Friday, March 20, 2009

Poetics of Relation (notes)

Now, more than ever, the graduates of our schools and colleges will live in worlds different from those in which they were born and went to school. A discipline called English must help them prepare for unknown conditions. The best preparation we can give our students will be the highest level of competence as readers and writers, producers and consumers of the various texts they will encounter. (154)

Scholes, Robert. The Rise and Fall of English: Reconstructing English as a Discipline. New Haven, CT: Yale UP, 1998.

The disease of modern culture is specialization. (19)

Berry, Wendell. The Unsettling of America: Culture and Agriculture. NY: Avon Books, 1977.

We must … reject the concept of specialization. We need the contrary, a diversified economy, for only such an economy will allow for populations to participate fully in our society. Specialization inevitably leads to chronic unemployment and to lower wages. (179)

Goldsmith, James. “The Winners and the Losers.” The Case Against the Global Economy. eds. J. Mander and E. Goldsmith. San Francisco: Sierra Club, 1996.

… for some years now the activity of the artist in our society has been trending more toward the function of the ecologist: one who deals with environmental relationships. Ecology is defined as the totality or pattern of relations between organisms and their environment. Thus the act of creation for the new artist is not so much the invention of new objects as the revelation of previously unrecognized relationships between existing phenomena, both physical and metaphysical. So we find that ecology is art in the most fundamental and pragmatic sense, expanding our apprehension of reality. (346)

Youngblood, Eugene. Expanded Cinema. NY: Dutton, 1970.

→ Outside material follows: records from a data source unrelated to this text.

Organism: Mus musculus

Receptors in cell-cell communication lists:
1. Klrk1 (NKG2-D type II integral membrane protein): listed by ConnectomeDB2025; PMID 10894171
2. Klrk1+Hcst: listed by CellChatDB v2; NKG2D signalling; cell-cell contact; PMID 10894171, 24223579

Ligand: H60b
Protein name: Histocompatibility antigen 60b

The great ecological issues of our time have to do in one way or another with our failure to see things in their entirety. That failure occurs when minds are taught to think in boxes and not taught how to transcend those boxes or to question overly much how they fit with other boxes. We educate lots of in-the-box thinkers who perform within their various specialties rather like a dog kept in the yard by an electronic barrier. And there is a connection between knowledge organized in boxes, minds that stay in those boxes, and degraded ecologies and global imbalances. (94-95)

Orr, David. Earth in Mind: On Education, Environment, and the Human Prospect. Washington D.C.: Island, 1994.

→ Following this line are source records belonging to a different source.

# Dofetilide (JAN/USP/INN)
KEGG drug D00647
Also called: Tikosyn (TN)

[Properties]
* Formula: C19H27N3O5S2
* Exact mass: 441.1392
* Mol weight: 441.57

[Efficacy]
* Antiarrhythmic, Potassium channel blocker

[Targets]
* KCNH2

[Class]
* Cardiovascular agent
* DG01653  Antiarrhythmics
* DG01648  Class III antiarrhythmic agent

[Classification]
* Anatomical Therapeutic Chemical (ATC) classification > C CARDIOVASCULAR SYSTEM > C01 CARDIAC THERAPY > C01B ANTIARRHYTHMICS, CLASS I AND III > C01BD Antiarrhythmics, class III > C01BD04 Dofetilide
* USP drug classification > Cardiovascular Agents > Antiarrhythmics > Vaughn Williams-Class III > Dofetilide
* Drug groups > Cardiovascular agent > DG01653  Antiarrhythmics > DG01648  Class III antiarrhythmic agent
* Drug classes > Cardiovascular agent > DG01653  Antiarrhythmics
* Target-based classification of drugs > Ion channels > Voltage-gated ion channels > Potassium channels > KCNH2
* New drug approvals in the USA [br08319.html] > New molecular entities and new therapeutic biological products
* New drug approvals in the USA, Europe and Japan [br08328.html] > Approval dates by FDA, EMA and PMDA

[Comment]
* Sematilide derivative
* Same as: C07751
* ATC code: C01BD04
* Product: D00647<US>

[Cross-references]
* CAS: 115256-11-6
* PubChem: 7847713
* LigandBox: D00647
* NIKKAJI: J291.759I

“Glossary: for readers from elsewhere, who don’t deal very well with unknown words or who want to understand everything. But, perhaps to establish for ourselves, ourselves as well, the long list of words within us whose sense escapes or, taking this farther, to fix the syntax of this language we are babbling. The readers of here are future.”
—Édouard Glissant, Malemort, 231
(Quoted in Glissant, xxi)


Thinking thought usually amounts to withdrawing into a dimensionless place in which the idea of thought alone persists. But thought in reality spaces itself out into the world. It informs the imaginary of the peoples, their varied poetics, which it then transforms, meaning, in them its risk becomes realized.

Culture is the precaution of those who claim to think thought but who steer clear of its chaotic journey. Evolving cultures infer Relation, the overstepping that grounds their unity-diversity.

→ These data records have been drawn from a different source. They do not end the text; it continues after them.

A KEGG ortholog group

[Functional classification]
- KEGG Orthology (KO) > Not Included in Pathway or Brite > Unclassified: metabolism > Enzymes with EC numbers
- Enzymes > 1. Oxidoreductases > 1.1  Acting on the CH-OH group of donors > 1.1.98  With other, known, physiological acceptors > 1.1.98.4  F420H2:quinone oxidoreductase

The ortholog described above: F420H2:quinone oxidoreductase subunit N
KEGG ortholog K22181
Symbol: fqoN
EC: 1.1.98.4

[Cross-references]
- COG: COG1007
- GO: 0052755

[References]
- Bruggemann H et al. Structure of the F420H2:quinone oxidoreductase of Archaeoglobus fulgidus identification and overproduction of the F420H2-oxidizing subunit. Eur J Biochem 267:5810-4 (2000) doi:10.1046/j.1432-1327.2000.01657.x
Text mining of the figure suggests these Mus musculus genes: Mir129, E2f3, Bcl2

Caption: Proposed model of miR-129 function as a potential tumor suppressor in CRC and a sensitizer to 5-FU-based chemotherapy. miR-129 suppresses the protein expression of three critical targets, BCL2, TS, and E2F3. Downregulation of BCL2 activates the intrinsic apoptosis pathway by cleaving caspase-9 and caspase-3. Downregulation of TS and E2F3 inhibits cell proliferation by impacting cell cycle. Thereby, miR-129 exerts a strong antitumor phenotype by induction of apoptosis and impairment of proliferation in tumor cells. Ultimately, this phenotype sensitizes CRC cells to fluoropyrimidine-based chemotherapy
Paper: miR-129 promotes apoptosis and enhances chemosensitivity to 5-fluorouracil in colorectal cancer. M Karaayvaz, et al. Cell Death Dis. 2013 Jun;4(6):e659. PMC3702282, F7
Pathway figure: Proposed model of miR-129 function as a potential tumor suppressor in CRC and a sensitizer to 5-FU-based chemotherapy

Thought draws the imaginary of the past: a knowledge becoming. One cannot stop it to assess it nor isolate it to transmit it. It is sharing one can never not retain, nor ever, in standing still, boast about. (Glissant, 1) {MB—“For Glissant the imaginary is all the ways a culture has of perceiving and conceiving of the world. Hence every human culture will have its own particular imaginary” Wing, Betsy. “Glossary.” quoted in Glissant, xxii)

Not just a specific knowledge, appetite, suffering, and delight of one particular people, not only that, but knowledge of the Whole, greater from having been at the abyss and freeing knowledge of Relation within the Whole.

Just as the first uprooting was not marked by any defiance, in the same way the prescience and actual experience of Relation have nothing to do with vanity. Peoples who have been to the abyss do not brag of being chosen. They do not believe they are giving birth to any modern force. They live Relation and clear the way for it, to the extent that the oblivion of the abyss comes to them and that, consequently, their memory intensifies.

For though this experience made you, original victim floating toward the sea’s abysses, an exception, it became something shared and made us, the descendants, one people among others. Peoples do not live on exception. Relation is not made up of things that are foreign but of shared knowledge. This experience of the abyss can now be said to be the best element of exchange. (Glissant, 8)

Glissant, Édouard. Poetics of Relation. trans. Betsy Wing. Ann Arbor: U of Michigan P, 1997.